Густые висячие усы были неотъемлемой частью его худого доброго лица, а из-под прилизанных волос на макушке поблескивала лысина.
– Не надо, Жан, – сказал я. – Не рискуйте.
– Риска никакого нет, – сказал он нам вполголоca, – слишком большая неразбериха. Entendu, мосье, – сказал он громко, прошел в кафе и вернулся с бутылкой виски, двумя стаканами, двумя десятифранковыми блюдцами и бутылкой сельтерской.
– Не надо, Жан, – сказал я.
Он поставил стакакы на блюдца, наполнил их почти до краев и унес бутылку с остатками виски в кафе. Мы с Ивеном подлили в стаканы немного сельтерской.

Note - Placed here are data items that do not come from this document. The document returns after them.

Reaction: melatonin (MNXM726720) + Reduced flavoprotein (MNXM728240) + O2 (MNXM735438) = Oxidized flavoprotein (MNXM729104) + 6-hydroxymelatonin (MNXM730977) + H2O (WATER)
Not balanced or not checked.

The same reaction in each source database:
- SABIO-RK: O2 + Reduced flavoprotein + Melatonin = H2O + Oxidized flavoprotein + 6-Hydroxymelatonin

Names: unspecific monooxygenase
EC numbers: 1.14.14.1 (unspecific monooxygenase)
Source identifiers: SABIO-RK 3411
MetaNetX MNXR148281
Pathway figure: Adenosine receptor signaling pathway
Paper: Adenosine signaling in tumor-associated macrophages and targeting adenosine signaling for cancer therapy. Lei Yang, et al. Cancer Biol Med. 2024 Nov 15;21(11). PMC11667779, F2
Possible Homo sapiens genes, matched automatically to the figure's text: ADORA2A, ATP8A2, GNAS, GNAL, HSPG2, PLCE1, PLCZ1, PLCB1, PLCB2, PLCB3, PLCB4, PLCD1, PLCD3, PLCD4, PLCG1, PLCG2, PRKAR1A, PRKAR1B, PRKAR2A, PRKAR2B, PRKACA, PRKACB, PRKACG, PIK3CA, PIK3CB, PIK3CD, PIK3CG, PIK3R3, PIK3R4, PIK3R5, PIK3R6, PIK3R1, PIK3R2, MAPK1, MAPK3, MAPK11, MAPK12, MAPK13, MAPK14, MAPK8, MAPK9, MAPK10, CREB1, CREB3, CREB5, CREB3L1, CREB3L2, CREB3L3, CREB3L4, CREM, ATF1, ATF2, AKT1, AKT2, AKT3, PRRT2, PRKCA, PRKCB, PRKCD, PRKCE, PRKCG, PRKCH, PRKCI, PRKCQ, PRKCZ, PRKD3, CAMP

Caption: Adenosine receptor signaling pathway. A1R and A3R are coupled to Gi proteins, whereas A2AR and A2BR are coupled to Gs proteins. Grey line: activation of A2AR and A2BR leads to increased cyclic adenosine monophosphate (cAMP) production, while A1R and A3R trigger a decrease in cAMP production, which is involved in PKA-mediated phosphorylation of CREB. Blue line: in addition to the effects on the cAMP pathway, all four types of adenosine receptors also interact with PI3K/Akt and MAPK cascades. Red line: A2BR and A3R also activate PLC through Gq and are implicated in DAG/PKC and Ca2+ signaling. PLC, phospholipase C; IP3, inositol trisphosphate; DAG, diacylglycerol; PKC, protein kinase C; PI3K, phosphoinositide 3-kinase; Akt, protein kinase B; PKC, protein kinase C; MAPK, mitogen-activated protein kinase; cAMP, cyclic adenosine monophosphate; PKA, protein kinase A; CREB, cAMP-response element binding protein
# Sarcoplasmic/endoplasmic reticulum calcium ATPase 2  (Sarcoplasmic/endoplasmic reticulum calcium ATPase 2, ATP2A2, UniProt P16615)

Organism: Homo sapiens
EC: 3.6.3.8

## Transport
Adenosine triphosphate [Cardiomyocyte, Cytosol] + Water [Cardiomyocyte, Cytosol] + Calcium [Cardiomyocyte, Cytosol] => Adenosine diphosphate [Cardiomyocyte, Cytosol] + Phosphate [Cardiomyocyte, Cytosol] + Calcium [Cardiomyocyte, sarcoplasmic reticulum]; enzyme in Cardiomyocyte, sarcoplasmic reticulum

## Function
This magnesium-dependent enzyme catalyzes the hydrolysis of ATP coupled with the translocation of calcium from the cytosol to the sarcoplasmic reticulum lumen. Isoform 2 is involved in the regulation of the contraction/relaxation cycle.
Levonorgestrel
Danio rerio, Comparative Toxicogenomics Database, MeSH D016912

Levonorgestrel results in increased expression of mRNA:
- nr3c1, nr3c2 (PMID 22475373)
- cyp19a1b (PMID 27491593)

Levonorgestrel results in decreased expression of mRNA:
- ar (PMID 22475373)

Levonorgestrel results in increased expression of protein:
- cyp19a1b (PMID 27245768)

Levonorgestrel affects the expression of mRNA:
- hsd17b3 (PMID 22475373)

Interactions in context:
- Levonorgestrel binds to and results in increased activity of AR protein (PMID 33049310)
- [ESR1 protein co-treated with Levonorgestrel] results in increased expression of CYP19A1B protein (PMID 27245768)
- [ESR2A protein co-treated with Levonorgestrel] results in increased expression of CYP19A1B protein (PMID 27245768)
- [ESR2B protein co-treated with Levonorgestrel] results in increased expression of CYP19A1B protein (PMID 27245768)
- [Ethinyl Estradiol co-treated with Levonorgestrel] results in increased expression of CYP19A1B mRNA (PMID 27491593)
- Levonorgestrel binds to and results in increased activity of ESR2A protein (PMID 33049310)
- Levonorgestrel binds to and results in increased activity of ESR2B protein (PMID 33049310)
A KEGG ortholog group

Pathways:
Ribosome (map03010)
Coronavirus disease - COVID-19 (map05171)

Functional classification:
KEGG Orthology (KO) > Brite Hierarchies > Protein families: genetic information processing > Ribosome
Ribosome > Ribosomal proteins > Eukaryotes > Small subunit
Ribosomal proteins [br01610.html] > Ribosomal proteins in prokaryotes and eukaryotes

The ortholog described above: small subunit ribosomal protein S11e
KEGG ortholog K02949
Symbol: RP-S11e, RPS11

Genes in model organisms:
Homo sapiens (human): RPS11
Mus musculus (house mouse): Rps11
Drosophila melanogaster (fruit fly): RpS11
Caenorhabditis elegans (nematode): rps-11
Saccharomyces cerevisiae (budding yeast): RPS11B, RPS11A
Arabidopsis thaliana (thale cress): EMB1080, AT4G30800, RPS11-BETA
Rattus norvegicus (rat): Rps11
Danio rerio (zebrafish): rps11b, rps11
Schizosaccharomyces pombe (fission yeast): rps1102, rps1101
Oryza sativa japonica (Japanese rice): 4336317, 4336975, 4336976, 4343620, 4344935, 9271697

Cross-references:
COG: COG0186
GO: 0022627

References:
Vladimirov SN et al. Characterization of the human small-ribosomal-subunit proteins by N-terminal and internal sequencing, and mass spectrometry. Eur J Biochem 239:144-9 (1996) PMID:8706699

– Хорошо, что Достоевский не был знаком с Жаном, – сказал Ивен. – Он мог бы спиться.
– А мы что будем делать?
– Пить, – сказал Ивен. – Это протест. Активный протест.
В понедельник, когда я утром пришел в «Лила» работать, Андре принес мне bovril – чашку говяжьего бульона из кубиков. Он был кряжистый и белокурый, верхняя губа его, где прежде была щеточка усов, стала гладкой, как у священника. На нем была белая куртка американского бармена.
– А где Жан?
– Он работает завтра.
– Как он?
– Ему труднее примириться с этим. Всю войну он прослужил в драгунском полку. У него Военный крест и Военная медаль.
– Я не знал, что он был так тяжело ранен.
– Это не то. Он действительно был ранен, но Военная медаль у него другая. За храбрость.
– Скажите ему, что я спрашивал о нем.
– Непременно, – сказал Андре. – Надеюсь, он все же примирится с этим.
– Пожалуйста, передайте ему привет и от мистера Шипмена.
– Мистер Шипмен у него, – сказал Андре. – Они вместе работают у него в саду.
Последнее, что сказал мне Эзра перед тем, как покинуть улицу Нотр-Дам-де-Шан и отправиться в Рапалло, было:
– Хем, держите эту баночку с опиумом у себя и не отдавайте ее Даннингу, пока она ему действительно не понадобится.
Это была большая банка из-под кольдкрема, и, отвернув крышку, я увидел нечто темное и липкое, и пахло оно, как пахнет очень плохо очищенный опиум. По словам Эзры, он купил его у индейского вождя на авеню Оперы близ Итальянского бульвара и заплатил дорого. Я решил, что этот опиум был приобретен в старом баре «Дыра в стене», пристанище дезертиров и торговцев наркотиками во время первой мировой войны и после нее. Бар «Дыра в стене», чей красный фасад выходил на Итальянскую улицу, был очень тесным заведением, немногим шире обыкновенного коридора. Одно время там был потайной выход прямо в парижскую клоаку, по которой, говорят, можно было добраться до катакомб. Даннинг – это Ральф Чивер Даннинг, поэт, куривший опиум и забывавший про еду. Когда он курил слишком много, он пил только молоко; а еще он писал терцины, за что его и полюбил Эзра, находивший, впрочем, высокие достоинства в его поэзии. Он жил с Эзрой на одном дворе, и за несколько недель до своего отъезда из Парижа Эзра послал за мной, потому что Даннинг умирал.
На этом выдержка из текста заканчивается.